Informationsquelle Mensch

Die Lektion daraus: Das städtische Leben lässt sich nicht so ordentlich vorausplanen wie ein Häuslbauerhaus. Waren die Architekten und Stadtplaner zu Zeiten großer Neuplanungen wie der mit einem Handstrich entworfenen Hauptstadt Brasília noch im Glauben, eine Stadt aus einem Guss in die Welt stellen zu können, ist man sich heute nur zu deutlich bewusst, dass das alles schon recht kompliziert ist.

Der Urbanist Roland Krebs, Dozent an der TU Wien und als Planer und Berater seit langem in Lateinamerika tätig, ist mit seinem Urban Design Lab auf der Ars Electronica vertreten. Er hat reichlich Erfahrungen mit der urbanen Realität jenseits vermeintlich einfacher Lösungen gemacht. "In Lateinamerika wissen die Städte nicht, wie sie Probleme lösen können, weil die Probleme zu komplex sind und die Beamten nur Planungsinstrumente aus dem letzten Jahrhundert haben. Die Planung kommt den schnell wachsenden Städten nicht hinterher, also lässt man alles schleifen."

Mit dem Urban Design Lab entwickelte Roland Krebs mit der TU und der Inter-American Development Bank eine Methode, wie man die Stadt in den Griff bekommen kann. Das simple Geheimnis: die Bevölkerung mit einbeziehen. In zehn Städten von Nicaragua bis Kolumbien wurde die Strategie angewendet. "Der Stadtplaner tritt hier nicht als Allwissender auf, sondern als Moderator, der den Input der Bevölkerung sammelt und erst am Schluss entwirft", erklärt Roland Krebs. "In Österreich bestellt die Politik einen Plan, die Bevölkerung ist glücklich oder nicht – und die Architekten wissen genau, was richtig ist. In Lateinamerika gibt es keine Masterpläne, aber viele junge, dynamische, gut ausgebildete Planer. Davon können wir lernen."

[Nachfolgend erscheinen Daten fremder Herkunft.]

16. R00332, EC 2.7.4.8
   tRNA(Glu) + Guanosine 5’-phosphate ⇌ ADP + Guanosine 5’-diphosphate  (cytosol)
   Genes: Gthg00690

17. R00330, EC 2.7.4.6
   tRNA(Glu) + Guanosine 5’-diphosphate ⇌ ADP + GTP  (cytosol)
   Genes: Gthg03789 or Gthg02398

18. R00335, EC 3.6.1.5, 3.6.5.1, 3.6.5.2, 3.6.5.3, 3.6.5.4, 3.6.5.5, 3.6.5.6
   H2O + GTP ⇌ Orthophosphoric acid + Guanosine 5’-diphosphate  (cytosol)
   Genes: Gthg03813

19. R00430, EC 2.7.1.40
   Pyruvic acid + GTP ⇌ Guanosine 5’-diphosphate + Phosphoenolpyruvic acid  (cytosol)
   Genes: Gthg02998

20. R00439, EC 2.7.7.8
   Orthophosphoric acid ⇌ (Ribonucleotide)n+m + Guanosine 5’-diphosphate  (cytosol)
   Genes: Gthg00795

21. R01135, EC 6.3.4.4
   2-Aminosuccinic acid + Inosine monophosphate + GTP ⇌ N6-(1,2-Dicarboxyethyl)AMP + Orthophosphoric acid + Guanosine 5’-diphosphate  (cytosol)
   Genes: Gthg03989

22. R02019, EC 1.17.4.1
   H2O + 2’-Deoxyguanosine 5’-diphosphate + Oxidized thioredoxin ⇌ Thioredoxin + Guanosine 5’-diphosphate  (cytosol)
   Genes: Gthg00129 or Gthg00128 or Gthg02634 or Gthg02632

23. R02017, EC 1.17.4.1
   H2O + Oxidized thioredoxin + dADP ⇌ Thioredoxin + ADP  (cytosol)
   Genes: Gthg02632 or Gthg00129 or Gthg00128 or Gthg02634

24. R01083, EC 4.3.2.2
   N6-(1,2-Dicarboxyethyl)AMP ⇌ Fumarate + Adenosine 5’-monophosphate  (cytosol)
   Genes: Gthg04349

25. R04559, EC 4.3.2.2
   1-(5’-Phosphoribosyl)-5-amino-4-(N-succinocarboxamide)-imidazole ⇌ Fumarate + 1-(5’-Phosphoribosyl)-5-amino-4-imidazolecarboxamide  (cytosol)
   Genes: Gthg04349

26. R04378, EC 2.4.2.7
   1-(5’-Phosphoribosyl)-5-amino-4-imidazolecarboxamide + Diphosphoric acid ⇌ 5-Phosphoribosyl 1-pyrophosphate + 5-Amino-4-imidazolecarboxyamide  (cytosol)
   Genes: Gthg02814

27. R02142, EC 2.4.2.8, 2.4.2.22
   5-Phosphoribosyl 1-pyrophosphate + Xanthine ⇌ Xanthylic acid + Diphosphoric acid  (cytosol)
   Genes: Gthg02030 or Gthg03880

28. R01230, EC 6.3.5.2
   Xanthylic acid + tRNA(Glu) + Ammonia ⇌ Guanosine 5’-phosphate + Diphosphoric acid + Adenosine 5’-monophosphate  (cytosol)
   Genes: Gthg04334

29. R01227, EC 3.1.3.5
   Guanosine 5’-phosphate + H2O ⇌ Guanosine + Orthophosphoric acid  (cytosol)
   Genes: Gthg03294 or Gthg01523

30. R02147, EC 2.4.2.1, 2.4.2.15
   Guanosine + Orthophosphoric acid ⇌ Guanine + Ribose 1-phosphate  (cytosol)
   Genes: Gthg01992 or Gthg02524

31. R01969, EC 2.4.2.1, 2.4.2.4
   Deoxyguanosine + Orthophosphoric acid ⇌ Guanine + 2-Deoxy-D-ribose 1-phosphate  (cytosol)
   Genes: Gthg01992 or Gthg02524

32. R02557, EC 2.4.2.1
   Orthophosphoric acid + 2’-Deoxyadenosine ⇌ 6-Aminopurine + 2-Deoxy-D-ribose 1-phosphate  (cytosol)
   Genes: Gthg01992 or Gthg02524

33. R01244, EC 3.5.4.2
   H2O + 6-Aminopurine ⇌ Hypoxanthine + Ammonia  (cytosol)
   Genes: Gthg04361

34. R01863, EC 2.4.2.1, 2.4.2.15
   Orthophosphoric acid + Inosine ⇌ Ribose 1-phosphate + Hypoxanthine  (cytosol)
   Genes: Gthg01992 or Gthg02524

35. R02748, EC 2.4.2.1, 2.4.2.4
   Orthophosphoric acid + Deoxyinosine ⇌ 2-Deoxy-D-ribose 1-phosphate + Hypoxanthine  (cytosol)
   Genes: Gthg01992 or Gthg02524

36. R01057, EC 5.4.2.2, 5.4.2.7
   Ribose 1-phosphate ⇌ D-Ribose 5-phosphate  (cytosol)
   Genes: Gthg00084 or Gthg01565 or Gthg02525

Dazu benötige man kein Hightech-Arsenal, man müsse nur den Leuten die richtigen Fragen stellen. "Es geht um den Menschen als wichtigste Informationsquelle, egal ob analog oder digital."

Ganz ähnliche Ziele verfolgt Andreas Henter. Mit seinem Linzer Büro TP3 Architekten und dem befreundeten spanischen Büro eddea arquitectura hat er das Open-Source-Werkzeug "city-thinking" entwickelt. Auch hier werden den Bürgern Fragen gestellt, die auch mal ins Poetisch-Überraschende kippen können. "Diese Art des Denkens, das auch Selbstverständlichkeiten infrage stellt, schafft ein Computerprogramm nie", sagt Henter.

Ein Beispiel für dieses Andersdenken: Als eine Zementfabrik bei Granada mit 100 Arbeitsplätzen ihre Tore schloss, planten die Behörden auf dem Areal Wohnungen. Die Architekten tp3 und eddea jedoch schauten sich um und analysierten. "Die Gegend ist voller Olivenbäume, die oft geschnitten werden müssen, wodurch reichlich Biomasse anfällt." Der Anfang eines Umdenkens oder, wie Andreas Henter es nennt, "eines Wunders": Statt Wohnungen entsteht auf dem Areal nun eine Fabrik für Holzpellets – mit 150 Arbeitsplätzen.

Mit einem Planer, der von Anfang an auf einer Idee beharrt, wäre das nicht geglückt, sagt Henter entschieden: "Das Wort Masterplan ist für mich ein Unwort!" Ob Granada, Manila, Jordanien oder der Bahnhof Linz: Die gänzlich undiktatorischen Planer von heute setzen auf Flexibilität und Entscheidungsstärke – und Lowtech steht Hightech an Intelligenz um nichts nach.